Building an investment portfolio involves many options. One effective method is using ETFs – exchange-traded funds – which track indexes or sectors. ETFs provide diversification while typically carrying lower fees than mutual funds.
But are they suitable for an IRA? That depends on an investor’s tax situation and investment goals.
Costs
ETFs offer lower costs than mutual funds and individual stocks, and may even be tax-efficient options – making them suitable investments for retirement accounts. But it is essential to understand how expense ratios affect returns.
Most ETFs charge an expense ratio fee, which is expressed as an annual percentage of your investment portfolio. A higher expense ratio decreases your return.
ETFs can be an excellent addition to your IRA portfolio as they typically provide broad diversification and access to different sectors of the market. ETFs typically follow specific indexes while others employ more complex investing strategies; some track particular sectors while others have socially responsible features; some produce dividends while others use leverage (using debt and derivatives) in order to increase returns; however, leveraged ETFs often magnify losses as well as gains, making them more risky than non-leveraged ETFs.
Taxes
ETFs are generally passively managed investments that track an index or industry; however, some are run by managers who attempt to beat the market through active management – these actively managed funds typically incur higher fees than passively managed ETFs.

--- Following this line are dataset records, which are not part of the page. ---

Organism: Homo sapiens
Source: Harmonizome dataset GO Biological Process Annotations 2015
Set type: biological process

Genes (17):
ADCYAP1, DRD1, EGFR, GLUL, NLGN1, NLGN2, NLGN3, NPS, NRXN1, NTRK1, NTRK2, OXTR, PTGS2, PTK2B, RELN, SHANK3, TNR

Gene set: positive regulation of synaptic transmission, glutamatergic
Any process that activates, maintains or increases the frequency, rate or extent of glutamatergic synaptic transmission, the process of communication from a neuron to another neuron across a synapse using the neurotransmitter glutamate. (Gene Ontology, GO_0051968)
Link: http://amigo.geneontology.org/amigo/term/GO:0051968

As a general rule, gains from selling ETFs are subject to ordinary income tax rates both federally and state-level unless held within a tax-deferred account such as an IRA. You may be eligible to buy bonds or bond funds within your IRA account as well, though keep in mind that non-investment-grade (junk) bonds could incur an NII tax.
ETFs offer you the potential to engage in more complex investing strategies, as they allow for complex strategies. For instance, leveraged ETFs use debt and derivatives to increase returns on a particular index or benchmark; however, these ETFs tend to be more volatile than their non-leveraged counterparts and may amplify losses as well as gains.
Liquidity
Liquidity refers to how quickly an investment can be converted to cash, making it an integral component of investing and an indicator of how easily you can access your savings. Investments with higher liquidity tend to be more desirable due to reduced fees when selling. There are two techniques used for measuring liquidity – market and accounting liquidity.
An Individual Retirement Account, or IRA, offers many advantages to investors, including holding ETFs. Many online investment platforms and retirement account providers provide commission-free trading on ETFs; thus making them an appealing option for IRAs.
ETFs differ from mutual funds in that they’re passively managed, offering growth potential while mitigating risk with fixed-income investments such as bonds. You’ll find ETFs at most brokerages or through robo-advisors.
Transparency
An Individual Retirement Account (IRA) can hold virtually any form of investment, from stocks and bonds to mutual funds, annuities, unit investment trusts (UITs) and exchange-traded funds (ETFs). Many investors utilize ETFs as the mainstay of their IRA portfolio due to their lower fees.
ETFs typically track an index and are therefore passively managed, meaning their fees tend to be significantly lower than active mutual fund management fees.
ETFs trade like stocks on an exchange throughout the day and experience price changes. Their holdings are disclosed daily to provide investors with greater transparency into what they own; unlike mutual funds, ETFs do not charge front- or back-end loads – fees charged by brokers when buying or selling ETFs.
Schwab U.S. Dividend Equity ETF SCHD provides investors with exposure to dividend-paying companies such as Broadcom AVGO and Texas Instruments TXN that offer attractive yields, giving investors tax breaks as the income is deferred or protected from taxes.